One subsystem of all_models_refined (auz107/DS_Lab), a genome-scale metabolic model of Leishmania major: 49 reactions and 33 genes.

reaction | equation | compartment | EC | gene rule | PMID
aldehyde dehydrogenase (D-glyceraldehyde, NAD) | D Glyceraldehyde + H2O + NAD+ ⇌ R Glycerate + 2 H + Nicotinamide adenine dinucleotide reduced | mitochondrion | - | LmjF25.1120 | -
Acyl-CoA:glycerone-phosphate O-acyltransferase | 0.08 alpha Linoyl CoA n C1839 12 15CoA + Dihydroxyacetone phosphate + 0.08 gamma Linoyl CoA n C1836 9 12CoA + 0.29 Linoleoyl CoA n C1829 12CoA + 0.33 Oleoyl CoA n C1819CoA + 0.09 Palmitoyl CoA n C160CoA + 0.1 Stearyl CoA n C180CoA + 0.03 Tetradecanoyl CoA n C140CoA → 0.01 Glycerone phosphate L major + CoA | peroxisome | - | LmjF34.1090 | -
ethanolamine-phosphate cytidylyltransferase | CTP + Ethanolamine phosphate + H → CDPethanolamine + Diphosphate | mitochondrion | - | LmjF32.0890 | -
Ethanolaminephosphotransferase (L. major) | 0.01 1 2 Diacylglycerol L major + CDPethanolamine → CMP + H + 0.01 phosphatidylethanolamine | mitochondrion | - | LmjF36.5900 | -
phosphatidylethanolamine N-methyltransferase (L. major) | S Adenosyl L methionine + 0.01 phosphatidylethanolamine → S Adenosyl L homocysteine + H + 0.01 Phosphatidyl N methylethanolamine L major | mitochondrion | - | LmjF31.2290 | -
methylene-fatty-acyl-phospholipid synthase (L. major) | S Adenosyl L methionine + 0.01 Phosphatidyl N methylethanolamine L major → S Adenosyl L homocysteine + H + 0.01 Phosphatidyl N dimethylethanolamine L major | mitochondrion | - | LmjF31.3120 | -
Phosphatidyl-N-methylethanolamine N-methyltransferase (L. major) | S Adenosyl L methionine + 0.01 Phosphatidyl N dimethylethanolamine L major → S Adenosyl L homocysteine + H + 0.01 Phosphatidylcholine L major | mitochondrion | - | LmjF31.3120 | -
Glycerol-3-phosphate dehydrogenase (NAD), glycosomal | Dihydroxyacetone phosphate + H + Nicotinamide adenine dinucleotide reduced → sn Glycerol 3 phosphate + NAD+ | peroxisome | - | LmjF10.0510 | -
glycerate kinase | ATP + R Glycerate ⇌ 3 Phospho D glycerate + ADP + H | cytosol | - | LmjF02.0500 | -
glycerol-3-phosphate acyltransferase (L. major) | 0.08 alpha Linoyl CoA n C1839 12 15CoA + 0.08 gamma Linoyl CoA n C1836 9 12CoA + sn Glycerol 3 phosphate + 0.29 Linoleoyl CoA n C1829 12CoA + 0.33 Oleoyl CoA n C1819CoA + 0.09 Palmitoyl CoA n C160CoA + 0.1 Stearyl CoA n C180CoA + 0.03 Tetradecanoyl CoA n C140CoA → 0.01 1 Acyl sn glycerol 3 phosphate L major + CoA | mitochondrion | - | LmjF34.1090 | -
1-acylglycerol-3-phosphate O-acyltransferase (L. major) | 0.01 1 Acyl sn glycerol 3 phosphate L major + 0.08 alpha Linoyl CoA n C1839 12 15CoA + 0.08 gamma Linoyl CoA n C1836 9 12CoA + 0.29 Linoleoyl CoA n C1829 12CoA + 0.33 Oleoyl CoA n C1819CoA + 0.09 Palmitoyl CoA n C160CoA + 0.1 Stearyl CoA n C180CoA + 0.03 Tetradecanoyl CoA n C140CoA → CoA + 0.01 phosphatidate | mitochondrion | - | LmjF32.1960 | -
Phosphatidate phosphatase (L. major) | H2O + 0.01 phosphatidate → 0.01 1 2 Diacylglycerol L major + Phosphate | mitochondrion | - | LmjF18.0440 or LmjF19.1350 | -
diacylglycerol cholinephosphotransferase (L. major) | 0.01 1 2 Diacylglycerol L major + CDPcholine → CMP + H + 0.01 Phosphatidylcholine L major | mitochondrion | - | LmjF36.5900 | -
diacylglycerol kinase (L. major) | 0.01 1 2 Diacylglycerol L major + ATP → ADP + H + 0.01 phosphatidate | mitochondrion | - | LmjF35.5370 or LmjF16.1290 | -
phosphatidate cytidylyltransferase (L. major) | CTP + H + 0.01 phosphatidate → 0.01 CDP diacylglycerol L major + Diphosphate | mitochondrion | - | LmjF26.1620 | -
CDPdiacylglycerol:sn-glycerol-3-phosphate 3-phosphatidyltransferase | 0.01 CDP diacylglycerol L major + sn Glycerol 3 phosphate → CMP + H + 0.01 Phosphatidylglycerophosphate L major | mitochondrion | - | LmjF07.0200 | -
phosphatidylglycerol phosphate phosphatase A (L. major), mitochondrial | H2O + 0.01 Phosphatidylglycerophosphate L major → 0.01 phosphatidylglycerol L major + Phosphate | mitochondrion | - | - | -
cardiolipin synthase (L. major), mitochondrial | 0.01 CDP diacylglycerol L major + 0.01 phosphatidylglycerol L major → 0.01 Cardiolipin L major + CMP + H | mitochondrion | - | LmjF34.2110 | -
CDPdiacylglycerol-serine O-phosphatidyltransferase | 0.01 CDP diacylglycerol L major + L Serine → CMP + H + 0.01 phosphatidylserine L major | mitochondrion | - | LmjF14.1200 | -
Phosphatidylserine decarboxylase (L. major) | H + 0.01 phosphatidylserine L major → CO2 + 0.01 phosphatidylethanolamine | mitochondrion | - | LmjF35.4590 | -
lysophospholipase | H2O + 0.01 Lysophosphatidylcholine L major → 0.01 Carboxylate L major + sn Glycero 3 phosphocholine + H | cytosol | - | LmjF24.1840 | -
Glycerophosphodiester phosphodiesterase (sn-Glycero-3-phosphocholine) | sn Glycero 3 phosphocholine + H2O → Choline + sn Glycerol 3 phosphate + H | cytosol | 3.1.4.2, 3.1.4.46 | LmjF36.5960 or LmjF28.2100 | -
Choline kinase | ATP + Choline → ADP + Choline phosphate + H | cytosol | 2.7.1.32 | LmjF35.1470 | -
choline phosphate cytididyltransferase | Choline phosphate + CTP + H → CDPcholine + Diphosphate | cytosol | 2.7.7.15 | LmjF18.1330 | -
diacylglycerol cholinephosphotransferase (L. major) | 0.01 1 2 Diacylglycerol L major + CDPcholine → CMP + H + 0.01 Phosphatidylcholine L major | cytosol | - | LmjF36.5900 | -
glycerol-3-phosphate dehydrogenase (FAD) | FAD [mitochondrion] + sn Glycerol 3 phosphate [cytosol] → Dihydroxyacetone phosphate [cytosol] + FADH2 [mitochondrion] | several | - | LmjF28.0240 or LmjF20.0430 | -
glycerol-3-phosphate acyltransferase (L. major) | 0.08 alpha Linoyl CoA n C1839 12 15CoA + 0.08 gamma Linoyl CoA n C1836 9 12CoA + sn Glycerol 3 phosphate + 0.29 Linoleoyl CoA n C1829 12CoA + 0.33 Oleoyl CoA n C1819CoA + 0.09 Palmitoyl CoA n C160CoA + 0.1 Stearyl CoA n C180CoA + 0.03 Tetradecanoyl CoA n C140CoA → 0.01 1 Acyl sn glycerol 3 phosphate L major + CoA | cytosol | - | LmjF34.1090 | -
1-acylglycerol-3-phosphate O-acyltransferase (L. major) | 0.01 1 Acyl sn glycerol 3 phosphate L major + 0.08 alpha Linoyl CoA n C1839 12 15CoA + 0.08 gamma Linoyl CoA n C1836 9 12CoA + 0.29 Linoleoyl CoA n C1829 12CoA + 0.33 Oleoyl CoA n C1819CoA + 0.09 Palmitoyl CoA n C160CoA + 0.1 Stearyl CoA n C180CoA + 0.03 Tetradecanoyl CoA n C140CoA → CoA + 0.01 phosphatidate | cytosol | - | LmjF32.1960 | -
Phosphatidate phosphatase (L. major) | H2O + 0.01 phosphatidate → 0.01 1 2 Diacylglycerol L major + Phosphate | cytosol | - | LmjF18.0440 or LmjF19.1350 | -
Phospholipid:1,2-diacyl-sn-glycerol O-acyltransferase | 0.01 1 2 Diacylglycerol L major + 0.08 alpha Linoyl CoA n C1839 12 15CoA + 0.08 gamma Linoyl CoA n C1836 9 12CoA + 0.29 Linoleoyl CoA n C1829 12CoA + 0.33 Oleoyl CoA n C1819CoA + 0.09 Palmitoyl CoA n C160CoA + 0.1 Stearyl CoA n C180CoA + 0.03 Tetradecanoyl CoA n C140CoA → CoA + 0.01 Triglyceride L major | cytosol | - | LmjF09.1040 | -
Lipase | H2O + 0.01 Triglyceride L major → 0.01 1 2 Diacylglycerol L major + 0.08 Alpha linolenic acid 183 + 0.08 Gamma linolenic acid 183 + H + 0.09 hexadecanoate n C160 + 0.1 octadecanoate n C180 + 0.33 octadecenoate n C181 + 0.29 octadecdienoate n C182 + 0.03 tetradecanoate C140 | cytosol | - | LmjF31.0830 or LmjF31.0840 or LmjF31.2460 | -
diacylglycerol kinase (L. major) | 0.01 1 2 Diacylglycerol L major + ATP → ADP + H + 0.01 phosphatidate | cytosol | - | LmjF35.5370 or LmjF16.1290 | -
phosphatidate cytidylyltransferase (L. major) | CTP + H + 0.01 phosphatidate → 0.01 CDP diacylglycerol L major + Diphosphate | cytosol | - | LmjF26.1620 | -
CDPdiacylglycerol-serine O-phosphatidyltransferase | 0.01 CDP diacylglycerol L major + L Serine → CMP + H + 0.01 phosphatidylserine L major | cytosol | - | LmjF14.1200 | -
Phosphatidylserine decarboxylase (L. major) | H + 0.01 phosphatidylserine L major → CO2 + 0.01 phosphatidylethanolamine | cytosol | - | LmjF35.4590 | -
phosphatidylethanolamine N-methyltransferase (L. major) | S Adenosyl L methionine + 0.01 phosphatidylethanolamine → S Adenosyl L homocysteine + H + 0.01 Phosphatidyl N methylethanolamine L major | cytosol | - | LmjF31.2290 | -
methylene-fatty-acyl-phospholipid synthase (L. major) | S Adenosyl L methionine + 0.01 Phosphatidyl N methylethanolamine L major → S Adenosyl L homocysteine + H + 0.01 Phosphatidyl N dimethylethanolamine L major | cytosol | - | LmjF31.3120 | -
Phosphatidyl-N-methylethanolamine N-methyltransferase (L. major) | S Adenosyl L methionine + 0.01 Phosphatidyl N dimethylethanolamine L major → S Adenosyl L homocysteine + H + 0.01 Phosphatidylcholine L major | cytosol | - | LmjF31.3120 | -
phospholipase A2 | H2O + 0.01 phosphatidylethanolamine → 0.01 Carboxylate L major + H + 0.01 Lysophosphatidylethanolamine L major | cytosol | - | LmjF35.3020 | -
lysophospholipase | H2O + 0.01 Lysophosphatidylethanolamine L major → 0.01 Carboxylate L major + sn Glycero 3 phosphoethanolamine + H | cytosol | - | LmjF24.1840 | -
Glycerophosphodiester phosphodiesterase (Glycerophosphoethanolamine) | sn Glycero 3 phosphoethanolamine + H2O → Ethanolamine + sn Glycerol 3 phosphate + H | cytosol | 3.1.4.2, 3.1.4.46 | LmjF28.2100 or LmjF36.5960 | -
ethanolamine kinase | ATP + Ethanolamine → ADP + Ethanolamine phosphate + H | cytosol | - | LmjF27.1420 | -
ethanolamine-phosphate cytidylyltransferase | CTP + Ethanolamine phosphate + H → CDPethanolamine + Diphosphate | cytosol | - | LmjF32.0890 | -
alkyl acylglycerol phosphoethanolamine transferase | 0.01 1 alkyl 2 acylglycerol + CDPethanolamine → 0.01 1 alkyl 2 acylglycerol 3 phosphoethanolamine + CMP + H | cytosol | - | LmjF36.5900 | -
Ethanolaminephosphotransferase (L. major) | 0.01 1 2 Diacylglycerol L major + CDPethanolamine → CMP + H + 0.01 phosphatidylethanolamine | cytosol | - | LmjF36.5900 | -
phosphatidylinositol synthase (L. major) | 0.01 CDP diacylglycerol L major + myo Inositol → CMP + H + 0.01 phosphatidyl 1D myo inositol L major | cytosol | - | LmjF26.2480 | -
Lipase | 0.01 1 2 Diacylglycerol L major + H2O → 0.08 Alpha linolenic acid 183 + 0.08 Gamma linolenic acid 183 + H + 0.09 hexadecanoate n C160 + 0.01 monoacylglycerol L major + 0.1 octadecanoate n C180 + 0.33 octadecenoate n C181 + 0.29 octadecdienoate n C182 + 0.03 tetradecanoate C140 | cytosol | - | LmjF31.0830 or LmjF31.0840 or LmjF31.2460 | -
Glycerol-ester acylhydrolase (monoacylglycerol lipase) | H2O + 0.01 monoacylglycerol L major → 0.08 Alpha linolenic acid 183 + 0.08 Gamma linolenic acid 183 + Glycerol + H + 0.09 hexadecanoate n C160 + 0.1 octadecanoate n C180 + 0.33 octadecenoate n C181 + 0.29 octadecdienoate n C182 + 0.03 tetradecanoate C140 | cytosol | - | LmjF31.1140 | -
phospholipase A2 | H2O + 0.01 phosphatidylethanolamine → 0.01 Carboxylate L major + H + 0.01 Lysophosphatidylethanolamine L major | extracellular space | - | LmjF35.3020 | -

Genes: LmjF32.1960, LmjF25.1120, LmjF07.0200, LmjF14.1200, LmjF18.1330, LmjF35.1470, LmjF34.2110, LmjF09.1040, LmjF36.5900, LmjF35.5370, LmjF16.1290, LmjF34.1090, LmjF32.0890, LmjF27.1420, LmjF28.0240, LmjF20.0430, LmjF10.0510, LmjF02.0500, LmjF36.5960, LmjF28.2100, LmjF31.0830, LmjF31.0840, LmjF31.2460, LmjF24.1840, LmjF31.3120, LmjF31.1140, LmjF18.0440, LmjF19.1350, LmjF31.2290, LmjF26.1620, LmjF26.2480, LmjF35.3020, LmjF35.4590

Subsystem: *Glycerophospholipid metabolism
· · · · ·
◆ WHAT YOU WILL DO
Taking the entries above, print exactly the lines starting at the line with "mitochondrion | - | LmjF18.0440" and ending at the line with "mitochondrion | - | LmjF35.5370", both included.

◆ RESULT OF THE EXERCISE
Phosphatidate phosphatase (L. major) | H2O + 0.01 phosphatidate → 0.01 1 2 Diacylglycerol L major + Phosphate | mitochondrion | - | LmjF18.0440 or LmjF19.1350 | -
diacylglycerol cholinephosphotransferase (L. major) | 0.01 1 2 Diacylglycerol L major + CDPcholine → CMP + H + 0.01 Phosphatidylcholine L major | mitochondrion | - | LmjF36.5900 | -
diacylglycerol kinase (L. major) | 0.01 1 2 Diacylglycerol L major + ATP → ADP + H + 0.01 phosphatidate | mitochondrion | - | LmjF35.5370 or LmjF16.1290 | -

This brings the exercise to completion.